Why treat hypotension?
Mean arterial pressure (MAP) is the driving force for blood flow (perfusion) through capillaries that supply oxygen to organs
and tissue beds of the body. Thus, when speaking of hypotension it is most important to focus on the MAP. In small animals,
MAP < 60 mm of Hg result in compromised perfusion of visceral organs and peripheral tissues, potentially leading to whole
organ or regional ischemia. In large animals perfusion of skeletal muscle (especially skeletal muscle in recumbent areas of
the body) is compromised at MAP < 70 mm of Hg. In all species, MAP < 40 mm of Hg are associated with inadequate perfusion
of vessel-rich organs such as the heart, lungs, and CNS. Clinically significant hypotension (i.e. mean arterial pressure less
than 60 mm of Hg) can lead to renal failure, reduced hepatic metabolism of drugs, worsening of ventilation/perfusion mismatch
and hypoxemia, delayed recovery from anesthesia, neuromuscular complications during recovery (especially large animals), and
CNS abnormalities including blindness after anesthesia that may or may not resolve with time. Untreated, severe hypotension
can lead to cardiac and respiratory arrest.
Estimation of MAP
Mean arterial pressure = diastolic pressure + 1/3(systolic pressure - diastolic pressure). Most indirect blood pressure monitors
provide data for systolic pressure (e.g. doppler method) or systolic, diastolic, and mean arterial pressure (e.g. oscillometric
devices). Roughly, the mean arterial pressure is 20 - 30 mm of Hg less than the measured systolic pressure on a doppler in
most species. Thus, a doppler reading of 80 to 90 mm of Hg correlates with a mean arterial pressure that would be considered
hypotensive. The exception to this rule is cats < 4 - 5 kg (and likely other small mammals) in which the doppler reading correlates
most closely with mean arterial pressure.

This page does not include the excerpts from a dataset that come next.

Phenotype: 20S rRNA precursor absent from cell
Species: Schizosaccharomyces pombe
Database: PomBase single-locus phenotype annotations
Description: A cell phenotype observed in the vegetative growth phase of the life cycle in which the amount of 20S rRNA precursor measured in a cell is too low to detect.
Identifier: FYPO:0007065
Synonyms: 20S rRNA precursor absent from cell during vegetative growth; 20S rRNA precursor transcripts absent from cell during vegetative growth; undetectable 20S rRNA precursor level during vegetative growth
Parent terms: is a RNA absent from cell during vegetative growth; is a altered rRNA or precursor level

Genes whose perturbation gives this phenotype (1):
- utp24 (rRNA endonuclease Utp24): utp24+ (wild_type, Knockdown, transcript expression level) PMID:29641590
PMC4580625-pone.0138726.s006.xlsx-Immune Molecular modules-IKZF1 Mod IKZF1
Homo sapiens, Enrichr library Rummagene transcription factors

Study: PMC4580625
Set type: gene sets mined from supplementary tables of open-access papers
Resource: https://rummagene.com/

Genes (99):
- RBM12 (RNA binding motif protein 12)
- KLF12 (KLF transcription factor 12)
- ZNF507 (zinc finger protein 507)
- CNNM3 (cyclin and CBS domain divalent metal cation transport mediator 3)
- SYNRG (synergin gamma)
- MPHOSPH8 (M-phase phosphoprotein 8)
- UBTF (upstream binding transcription factor)
- SLC4A5 (solute carrier family 4 member 5)
- ACADSB (acyl-CoA dehydrogenase short/branched chain)
- SMC3 (structural maintenance of chromosomes 3)
- TNRC6C (trinucleotide repeat containing adaptor 6C)
- USP53 (ubiquitin specific peptidase 53)
- MBNL1 (muscleblind like splicing regulator 1)
- VIRMA (vir like m6A methyltransferase associated)
- ZNF407 (zinc finger protein 407)
- PUM1 (pumilio RNA binding family member 1)
- CTC1 (CST telomere replication complex component 1)
- KIF2A (kinesin family member 2A)
- CEP85L (centrosomal protein 85L)
- MLLT6 (MLLT6, PHD finger containing)
- BCL9 (BCL9 transcription coactivator)
- MID2 (midline 2)
- CEP97 (centrosomal protein 97)
- TMEM106B (transmembrane protein 106B)
- NFRKB (nuclear factor related to kappaB binding protein)
- KBTBD4 (kelch repeat and BTB domain containing 4)
- CCDC85C (coiled-coil domain containing 85C)
- CDKN2AIP (CDKN2A interacting protein)
- RASA2 (RAS p21 protein activator 2)
- SMARCA2 (SWI/SNF related BAF chromatin remodeling complex subunit ATPase 2)
- CDC42SE2 (CDC42 small effector 2)
- DUSP16 (dual specificity phosphatase 16)
- CYFIP2 (cytoplasmic FMR1 interacting protein 2)
- CYLD (CYLD lysine 63 deubiquitinase)
- CDC14A (cell division cycle 14A)
- RBL2 (RB transcriptional corepressor like 2)
- ANKRD12 (ankyrin repeat domain 12)
- LINS1 (lines homolog 1)
- RNF216 (ring finger protein 216)
- AMMECR1 (AMMECR nuclear protein 1)
- RAB15 (RAB15, member RAS oncogene family)
- RAB39B (RAB39B, member RAS oncogene family)
- VPS13D (vacuolar protein sorting 13 homolog D)
- KIAA0586 (KIAA0586)
- TCAF2 (TRPM8 channel associated factor 2)
- NIPAL3 (NIPA like domain containing 3)
- SIKE1 (suppressor of IKBKE 1)
- PGM2L1 (phosphoglucomutase 2 like 1)
- GPR174 (G protein-coupled receptor 174)
- SLAIN1 (SLAIN family member 1)
- BCL2 (BCL2 apoptosis regulator)
- TMEM63A (transmembrane protein 63A)
- NEDD1 (NEDD1 gamma-tubulin ring complex targeting factor)
- RASGRP1 (RAS guanyl releasing protein 1)
- ATP8B2 (ATPase phospholipid transporting 8B2)
- PCMTD2 (protein-L-isoaspartate (D-aspartate) O-methyltransferase domain containing 2)
- SLC38A1 (solute carrier family 38 member 1)
- PSIP1 (PC4 and SRSF1 interacting protein 1)
- LRATD2 (LRAT domain containing 2)
- DOCK9 (dedicator of cytokinesis 9)
- TRIP11 (thyroid hormone receptor interactor 11)
- ABLIM1 (actin binding LIM protein 1)
- KCNA3 (potassium voltage-gated channel subfamily A member 3)
- BMPR1A (bone morphogenetic protein receptor type 1A)
- INPP4B (inositol polyphosphate-4-phosphatase type II B)
- MSI2 (musashi RNA binding protein 2)
- GALNT12 (polypeptide N-acetylgalactosaminyltransferase 12)
- RPS6KB1 (ribosomal protein S6 kinase B1)
- UTP23 (UTP23 small subunit processome component)
- CHD3 (chromodomain helicase DNA binding protein 3)
- ADD3 (adducin 3)
- NPAT (nuclear protein, coactivator of histone transcription)
- RPRD2 (regulation of nuclear pre-mRNA domain containing 2)
- ETS1 (ETS proto-oncogene 1, transcription factor)
- ZC3H6 (zinc finger CCCH-type containing 6)
- ZBTB38 (zinc finger and BTB domain containing 38)
- SOS1 (SOS Ras/Rac guanine nucleotide exchange factor 1)
- JADE2 (jade family PHD finger 2)
- ITPKB (inositol-trisphosphate 3-kinase B)
- RBM27 (RNA binding motif protein 27)
- DIDO1 (death inducer-obliterator 1)
- SATB1 (SATB homeobox 1)
- LRIG1 (leucine rich repeats and immunoglobulin like domains 1)
- ZNF770 (zinc finger protein 770)
- GCC2 (GRIP and coiled-coil domain containing 2)
- IKZF1 (IKAROS family zinc finger 1)
- BTBD9 (BTB domain containing 9)
- RSBN1 (round spermatid basic protein 1)
- SACS (sacsin molecular chaperone)
- REST (RE1 silencing transcription factor)
- TRIM62 (tripartite motif containing 62)
- CASP8AP2 (caspase 8 associated protein 2)
- CCSER2 (coiled-coil serine rich protein 2)
- TCAF2C (TRPM8 channel associated factor 2C)
- FAM107B (family with sequence similarity 107 member B)
- SYNGAP1 (synaptic Ras GTPase activating protein 1)
- HELB (DNA helicase B)
- DYRK2 (dual specificity tyrosine phosphorylation regulated kinase 2)
- PATJ (PATJ crumbs cell polarity complex component)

What determines blood pressure?
Mean arterial pressure = cardiac output x systemic vascular resistance. In thinking about causes of hypotension, it is useful
to break this equation down into its various components and then assess the effects of anesthetic drugs or the animal's physiologic
state on each component. Cardiac output = heart rate x stroke volume. For example, a drug that reduces contractility (e.g.
isoflurane) will lower stroke volume and can then contribute to a lower cardiac output, which may result in low mean arterial
pressure if systemic vascular resistance has not increased.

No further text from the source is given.